WORK INSTRUCTIONS.
Would you print the material exactly, starting at its first line and ending at the line holding "- GFPT2: susceptibility, IAGP PMID:14764791"?

DATASET RECORDS.
▬▬▬▬▬▬▬▬▬▬

- F7: IDA PMID:11689270; IEP PMID:15860378; IEP PMID:17785358; 2 more | susceptibility, IDA PMID:10332679
- F8: IEP PMID:7974333
- F9: IEP PMID:7974333
- FABP2: IAGP from ClinVar PMID:25741868
- FABP3: susceptibility, IAGP PMID:12872269
- FAM234A: EXP from CTD PMID:28869590
- FANCG: IAGP from ClinVar PMID:25741868
- FAS: EXP from CTD PMID:16123366
- FASLG: IAGP PMID:16691186
- FBN1: ISO PMID:20836762
- FFAR1: IDA PMID:19758793 | ameliorates, IMP PMID:19401434
- FGA: IEP PMID:7974333
- FGB: IEP PMID:7974333
- FGF2: IEP PMID:18279437
- FGF21: EXP from CTD PMID:26797127 | treatment, ISO PMID:21293445
- FGFR1: ISO PMID:22174314
- FGG: IEP PMID:7974333
- FKRP: IAGP from ClinVar PMID:28492532
- FLT1: ISO PMID:17823371
- FOXA2: IAGP PMID:11043867; IAGP PMID:18797817; ISO PMID:16772326
- FOXC2: IAGP PMID:15523639
- FOXO1: ISO PMID:22417654 | treatment, ISO PMID:20736318
- FRZB: IEP PMID:28240822
- FTO: EXP from CTD PMID:23104008; IAGP PMID:21294771; IAGP PMID:28890888; 2 more | susceptibility, IAGP PMID:29154870
- FUCA1: IEP PMID:16176171
- FXN: IAGP PMID:9588463
- G6PC1: IEP PMID:10866049; ISO PMID:16396963; ISO PMID:8865366
- G6PD: IEP PMID:12853069
- GAL: IEP PMID:15735230
- GAPDH: ISO PMID:28258188
- GCG: EXP from CTD PMID:23466488
- GCGR: IAGP PMID:7773293
- GCH1: IAGP PMID:25369080
- GCK: EXP from CTD PMID:15102714; IAGP from OMIM; IAGP from ClinVar PMID:10426385; 18 more | treatment, ISO PMID:22234649
- GCKR: EXP from CTD PMID:20081858; IAGP PMID:18556336; IAGP PMID:19241058; 2 more
- GCLC: EXP from CTD PMID:32715377
- GCLM: EXP from CTD PMID:32715377
- GFPT1: IEP PMID:17574229
- GFPT2: susceptibility, IAGP PMID:14764791
- GGT1: IEP PMID:19936701
- GH1: treatment, ISO PMID:26379831
- GHR: IAGP PMID:17537658
- GHRL: susceptibility, IAGP PMID:18848536
- GIP: IDA PMID:19126188; IDA PMID:19473824; ISO PMID:18937625; 1 more
- GIPR: IEP PMID:19386626; ISO PMID:11334402
- GJA1: ISO PMID:21573906
- GJB2: IAGP from ClinVar PMID:10376574
- GLIS3: EXP from CTD PMID:22158537; IAGP from ClinVar PMID:28492532
- GLO1: IAGP PMID:18413187
- GLP1R: EXP from CTD PMID:30718926; IAGP from ClinVar PMID:25741868
- GNAS: IAGP from ClinVar; IAGP from ClinVar PMID:11784876
- GNB3: EXP from CTD PMID:12511541; IAGP PMID:18656447
- GP2: EXP from CTD PMID:30718926
- GP6: IAGP PMID:33076381; IEP PMID:33859620
- GPD2: EXP from CTD PMID:16123366; IAGP from ClinVar; IAGP from ClinVar PMID:25741868; 1 more | susceptibility, IAGP from OMIM
- GPIHBP1: IAGP from ClinVar; IAGP from ClinVar PMID:21816778
- GPT: ISO PMID:25865565
- GPT2: ISO PMID:25865565
- GPX1: EXP from CTD PMID:16123366
- GPX3: IDA PMID:18936159; IEP PMID:18936159 | treatment, IEP PMID:24102912
- GRB14: EXP from CTD PMID:21874001 | susceptibility, IAGP PMID:27281273
- GRIN3A: treatment, ISO PMID:38028990
- GSK3B (glycogen synthase kinase 3 beta): ISO PMID:20821187 | treatment, ISO PMID:27164497
- GSTM1 (glutathione S-transferase mu 1): EXP from CTD PMID:22652274 | susceptibility, IAGP PMID:17979505; IAGP PMID:20739761
- GSTP1: susceptibility, IAGP PMID:20739761
- GSTT1: susceptibility, IAGP PMID:17979505
- H1-4: IAGP from ClinVar PMID:23945933
- H19: sexual dimorphism, IEP PMID:33116722
- HBA1 (hemoglobin subunit alpha 1): EXP from CTD PMID:16632892
- HBB: IDA PMID:36743921 | treatment, IDA PMID:19885177; ISO PMID:29342984
- HDAC1: ISO PMID:19553350
- HDAC2 (histone deacetylase 2): ISO PMID:19553350
- HECTD4: EXP from CTD PMID:35713687
- HFE (homeostatic iron regulator): IAGP PMID:30291871 | susceptibility, IAGP PMID:20097100
- HHEX: EXP from CTD PMID:23104008
- HIF1A: IEP PMID:23244125; ISO PMID:12234789; ISO PMID:17914354 | susceptibility, IAGP PMID:16046581
- HK1: EXP from CTD PMID:16123366
- HK2: IDA PMID:11319725; ISO PMID:7813813
- HLA-DQA1: susceptibility, IAGP PMID:16331578
- HLA-DRB5: EXP from CTD PMID:28869590
- HMG20A: EXP from CTD PMID:21874001
- HMGA1: EXP from CTD PMID:23512162; IAGP from ClinVar; ISS from MouseDO | susceptibility, IAGP from OMIM
- HMGCR (3-hydroxy-3-methylglutaryl-CoA reductase): IAGP PMID:17870053; ISO PMID:15312879
- HMOX1 (heme oxygenase 1): EXP from CTD PMID:12136229; IAGP PMID:17991645 | treatment, ISO PMID:23731386
- HNF1A: EXP from CTD PMID:28869590; IAGP from OMIM; IAGP from ClinVar PMID:10027594; 18 more | onset, IAGP PMID:18003757; IAGP PMID:27087001 | susceptibility, IAGP PMID:18332101; IAGP PMID:20716378; IAGP PMID:21208426; 1 more
- HNF1B (HNF1 homeobox B): EXP from CTD PMID:17603485; IAGP from ClinVar; IAGP from OMIM; 8 more | susceptibility, IAGP PMID:11317673
- HNF4A: EXP from CTD PMID:17317762; IAGP from OMIM; IAGP from ClinVar PMID:10051618; 11 more | susceptibility, IAGP PMID:18028455; IAGP PMID:18332101; IAGP PMID:18728231
- HP: EXP from CTD PMID:16506275 | treatment, ISO PMID:19996384
- HPX: EXP from CTD PMID:16506275
- HSD11B1 (hydroxysteroid 11-beta dehydrogenase 1): TAS PMID:16929377 | susceptibility, IAGP PMID:28750217
- HSD11B2: IEP PMID:17519316
- HSD17B3: ISO PMID:18481435
- HSD3B1: ISO PMID:18481435
- HSD3B2: ISO PMID:18481435
- HSF1: ISO PMID:24496227
- HSPA1B: IAGP PMID:15223990
- HSPA4 (heat shock protein family A (Hsp70) member 4): IEP PMID:22349026
- IAPP: EXP from CTD PMID:16123366; IEP PMID:19100955; IEP PMID:2441214; 2 more
- ICAM1: EXP from CTD PMID:24513509; IEP PMID:18299691; ISO PMID:20388520
- ID1: EXP from CTD PMID:16123366
- IDE: IAGP PMID:12765971; IAGP PMID:23776430; ISO PMID:10958757; 1 more
- IFNG: IDA PMID:18852529
microRNA set: neural crest cell fate specification (GO:0014036)
Species: Gallus gallus
Database: miEAA, GO Annotations indirect mature

microRNAs (1):
- gga-miR-221-3p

▬▬▬▬▬▬▬▬▬▬

ANSWER TO THIS PROBLEM.
- F7: IDA PMID:11689270; IEP PMID:15860378; IEP PMID:17785358; 2 more | susceptibility, IDA PMID:10332679
- F8: IEP PMID:7974333
- F9: IEP PMID:7974333
- FABP2: IAGP from ClinVar PMID:25741868
- FABP3: susceptibility, IAGP PMID:12872269
- FAM234A: EXP from CTD PMID:28869590
- FANCG: IAGP from ClinVar PMID:25741868
- FAS: EXP from CTD PMID:16123366
- FASLG: IAGP PMID:16691186
- FBN1: ISO PMID:20836762
- FFAR1: IDA PMID:19758793 | ameliorates, IMP PMID:19401434
- FGA: IEP PMID:7974333
- FGB: IEP PMID:7974333
- FGF2: IEP PMID:18279437
- FGF21: EXP from CTD PMID:26797127 | treatment, ISO PMID:21293445
- FGFR1: ISO PMID:22174314
- FGG: IEP PMID:7974333
- FKRP: IAGP from ClinVar PMID:28492532
- FLT1: ISO PMID:17823371
- FOXA2: IAGP PMID:11043867; IAGP PMID:18797817; ISO PMID:16772326
- FOXC2: IAGP PMID:15523639
- FOXO1: ISO PMID:22417654 | treatment, ISO PMID:20736318
- FRZB: IEP PMID:28240822
- FTO: EXP from CTD PMID:23104008; IAGP PMID:21294771; IAGP PMID:28890888; 2 more | susceptibility, IAGP PMID:29154870
- FUCA1: IEP PMID:16176171
- FXN: IAGP PMID:9588463
- G6PC1: IEP PMID:10866049; ISO PMID:16396963; ISO PMID:8865366
- G6PD: IEP PMID:12853069
- GAL: IEP PMID:15735230
- GAPDH: ISO PMID:28258188
- GCG: EXP from CTD PMID:23466488
- GCGR: IAGP PMID:7773293
- GCH1: IAGP PMID:25369080
- GCK: EXP from CTD PMID:15102714; IAGP from OMIM; IAGP from ClinVar PMID:10426385; 18 more | treatment, ISO PMID:22234649
- GCKR: EXP from CTD PMID:20081858; IAGP PMID:18556336; IAGP PMID:19241058; 2 more
- GCLC: EXP from CTD PMID:32715377
- GCLM: EXP from CTD PMID:32715377
- GFPT1: IEP PMID:17574229
- GFPT2: susceptibility, IAGP PMID:14764791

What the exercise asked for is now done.